─── Extracted material

Carnobacterium_maltaromaticum_S44_bc39_testmultiplegenomes (TheMEMOLab/SalmonMicrobialGenomeAtlas_SMGA): Cysteine and methionine metabolism
Organism: Carnobacterium maltaromaticum
15 reactions and 23 genes.
The model file names no subsystems; reactions are grouped by the subsystem or pathway that their identifiers have in BiGG, VMH, KEGG or MetaCyc.

reaction | equation | compartment | EC | gene rule | PMID
acetyl CoA L serine O acetyltransferase | Acetyl-CoA + L-Serine → CoA + O-Acetyl-L-serine | cytosol | 2.3.1.30 | Carnobacterium_maltaromaticum_S44_bc39__testmultiplegenomes.RAST.CDS.4073 | -
O3 acetyl L serine hydrogen sulfide 2 amino 2 carboxyethyltransferase | O-Acetyl-L-serine + Hydrogen sulfide → Acetate + L-Cysteine | cytosol | 2.5.1.47, 2.5.1.65 | Carnobacterium_maltaromaticum_S44_bc39__testmultiplegenomes.RAST.CDS.595 or Carnobacterium_maltaromaticum_S44_bc39__testmultiplegenomes.RAST.CDS.594 or Carnobacterium_maltaromaticum_S44_bc39__testmultiplegenomes.RAST.CDS.596 | -
L Cysteine hydrogen sulfide lyase deaminating pyruvate forming | H2O + L-Cysteine → H+ + Pyruvate + Ammonium + Hydrogen sulfide | cytosol | 4.1.99.1, 4.4.1.1, 4.4.1.28 | Carnobacterium_maltaromaticum_S44_bc39__testmultiplegenomes.RAST.CDS.86 or Carnobacterium_maltaromaticum_S44_bc39__testmultiplegenomes.RAST.CDS.1286 or Carnobacterium_maltaromaticum_S44_bc39__testmultiplegenomes.RAST.CDS.85 or Carnobacterium_maltaromaticum_S44_bc39__testmultiplegenomes.RAST.CDS.1287 | -
O acetyl L homoserine hydrogen sulfide S 3 amino 3 carboxypropyltransferase | Hydrogen sulfide + O Acetyl L homoserine → Acetate + L-Homocysteine | cytosol | 2.5.1.49, 4.2.99.10 | Carnobacterium_maltaromaticum_S44_bc39__testmultiplegenomes.RAST.CDS.623 | -
5 Methyltetrahydropteroyltri L glutamate L homocysteine S methyltransferase | L-Homocysteine + 5mthglu ⇌ L-Methionine + thglu | cytosol | 2.1.1.14 | Carnobacterium_maltaromaticum_S44_bc39__testmultiplegenomes.RAST.CDS.1291 | -
ATP L methionine S adenosyltransferase | ATP + H2O + L-Methionine → Phosphate + H+ + Diphosphate + S-Adenosyl-L-methionine | cytosol | 2.5.1.6 | Carnobacterium_maltaromaticum_S44_bc39__testmultiplegenomes.RAST.CDS.1251 | -
S Adenosyl L methionine DNA cytosine 5 methyltransferase | S-Adenosyl-L-methionine + dnacsn → H+ + S-Adenosyl-L-homocysteine + DNA 5-methylcytosine | cytosol | 2.1.1.37 | Carnobacterium_maltaromaticum_S44_bc39__testmultiplegenomes.RAST.CDS.84 | -
S Adenosyl L homocysteine homocysteinylribohydrolase | H2O + S-Adenosyl-L-homocysteine ⇌ Adenine + S-Ribosyl-L-homocysteine | cytosol | 3.2.2.9 | Carnobacterium_maltaromaticum_S44_bc39__testmultiplegenomes.RAST.CDS.1444 | -
Methylthioadenosine methylthioribohydrolase | H2O + 5-Methylthioadenosine ⇌ Adenine + 5-Methylthio-D-ribose | cytosol | 3.2.2.16, 3.2.2.9 | Carnobacterium_maltaromaticum_S44_bc39__testmultiplegenomes.RAST.CDS.1444 and Carnobacterium_maltaromaticum_S44_bc39__testmultiplegenomes.RAST.CDS.1444 | -
L methionine oxidized thioredoxin S oxidoreductase | H2O + L-Methionine + Oxidized thioredoxin ⇌ Reduced thioredoxin + L-Methionine Sulfoxide | cytosol | 1.8.4.13, 1.8.4.14 | (Carnobacterium_maltaromaticum_S44_bc39__testmultiplegenomes.RAST.CDS.1878 or Carnobacterium_maltaromaticum_S44_bc39__testmultiplegenomes.RAST.CDS.268 or Carnobacterium_maltaromaticum_S44_bc39__testmultiplegenomes.RAST.CDS.133) or Carnobacterium_maltaromaticum_S44_bc39__testmultiplegenomes.RAST.CDS.1497 | -
O acetyl L homoserine acetate lyase L homocysteine forming | O Acetyl L homoserine + Reduced thioredoxin + Thiosulfate → H+ + Acetate + L-Homocysteine + Oxidized thioredoxin + Sulfite | cytosol | - | Carnobacterium_maltaromaticum_S44_bc39__testmultiplegenomes.RAST.CDS.623 | -
O4 succinyl L homoserine hydrogen sulfide S 3 amino 3 carboxypropyltransferase | Hydrogen sulfide + O-Succinyl-L-homoserine → L-Homocysteine + Succinate | cytosol | 2.5.1.-, 2.5.1.48 | Carnobacterium_maltaromaticum_S44_bc39__testmultiplegenomes.RAST.CDS.623 | -
O Succinyl L homoserine succinate lyase adding cysteine | L-Cysteine + O-Succinyl-L-homoserine ⇌ H+ + L-Cystathionine + Succinate | cytosol | 2.5.1.48, 4.2.99.9 | Carnobacterium_maltaromaticum_S44_bc39__testmultiplegenomes.RAST.CDS.623 | -
L Cysteine 2 oxoglutarate aminotransferase | 2-Oxoglutarate + L-Cysteine ⇌ L-Glutamate + Mercaptopyruvate | cytosol | 2.6.1.1, 2.6.1.3 | Carnobacterium_maltaromaticum_S44_bc39__testmultiplegenomes.RAST.CDS.2328 or Carnobacterium_maltaromaticum_S44_bc39__testmultiplegenomes.RAST.CDS.378 or Carnobacterium_maltaromaticum_S44_bc39__testmultiplegenomes.RAST.CDS.377 or Carnobacterium_maltaromaticum_S44_bc39__testmultiplegenomes.RAST.CDS.376 or Carnobacterium_maltaromaticum_S44_bc39__testmultiplegenomes.RAST.CDS.1841 | -
Succinyl CoA L homoserine O succinyltransferase | L-Homoserine + Succinyl-CoA → CoA + O-Succinyl-L-homoserine | cytosol | 2.3.1.46 | Carnobacterium_maltaromaticum_S44_bc39__testmultiplegenomes.RAST.CDS.621 | -

Genes: Carnobacterium_maltaromaticum_S44_bc39__testmultiplegenomes.RAST.CDS.1251, Carnobacterium_maltaromaticum_S44_bc39__testmultiplegenomes.RAST.CDS.1444, Carnobacterium_maltaromaticum_S44_bc39__testmultiplegenomes.RAST.CDS.4073, Carnobacterium_maltaromaticum_S44_bc39__testmultiplegenomes.RAST.CDS.86, Carnobacterium_maltaromaticum_S44_bc39__testmultiplegenomes.RAST.CDS.1286, Carnobacterium_maltaromaticum_S44_bc39__testmultiplegenomes.RAST.CDS.85, Carnobacterium_maltaromaticum_S44_bc39__testmultiplegenomes.RAST.CDS.1287, Carnobacterium_maltaromaticum_S44_bc39__testmultiplegenomes.RAST.CDS.2328, Carnobacterium_maltaromaticum_S44_bc39__testmultiplegenomes.RAST.CDS.378, Carnobacterium_maltaromaticum_S44_bc39__testmultiplegenomes.RAST.CDS.377, Carnobacterium_maltaromaticum_S44_bc39__testmultiplegenomes.RAST.CDS.376, Carnobacterium_maltaromaticum_S44_bc39__testmultiplegenomes.RAST.CDS.1841, Carnobacterium_maltaromaticum_S44_bc39__testmultiplegenomes.RAST.CDS.595, Carnobacterium_maltaromaticum_S44_bc39__testmultiplegenomes.RAST.CDS.594, Carnobacterium_maltaromaticum_S44_bc39__testmultiplegenomes.RAST.CDS.596, Carnobacterium_maltaromaticum_S44_bc39__testmultiplegenomes.RAST.CDS.623, Carnobacterium_maltaromaticum_S44_bc39__testmultiplegenomes.RAST.CDS.621, Carnobacterium_maltaromaticum_S44_bc39__testmultiplegenomes.RAST.CDS.1291, Carnobacterium_maltaromaticum_S44_bc39__testmultiplegenomes.RAST.CDS.1878, Carnobacterium_maltaromaticum_S44_bc39__testmultiplegenomes.RAST.CDS.268, Carnobacterium_maltaromaticum_S44_bc39__testmultiplegenomes.RAST.CDS.133, Carnobacterium_maltaromaticum_S44_bc39__testmultiplegenomes.RAST.CDS.1497, Carnobacterium_maltaromaticum_S44_bc39__testmultiplegenomes.RAST.CDS.84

──────

# [Try it]
What are the lines above, starting at the one with "O acetyl L homoserine acetate" and ending at the one with "O Succinyl L"? Give them again exactly, and only them.

# [Task answer]
O acetyl L homoserine acetate lyase L homocysteine forming | O Acetyl L homoserine + Reduced thioredoxin + Thiosulfate → H+ + Acetate + L-Homocysteine + Oxidized thioredoxin + Sulfite | cytosol | - | Carnobacterium_maltaromaticum_S44_bc39__testmultiplegenomes.RAST.CDS.623 | -
O4 succinyl L homoserine hydrogen sulfide S 3 amino 3 carboxypropyltransferase | Hydrogen sulfide + O-Succinyl-L-homoserine → L-Homocysteine + Succinate | cytosol | 2.5.1.-, 2.5.1.48 | Carnobacterium_maltaromaticum_S44_bc39__testmultiplegenomes.RAST.CDS.623 | -
O Succinyl L homoserine succinate lyase adding cysteine | L-Cysteine + O-Succinyl-L-homoserine ⇌ H+ + L-Cystathionine + Succinate | cytosol | 2.5.1.48, 4.2.99.9 | Carnobacterium_maltaromaticum_S44_bc39__testmultiplegenomes.RAST.CDS.623 | -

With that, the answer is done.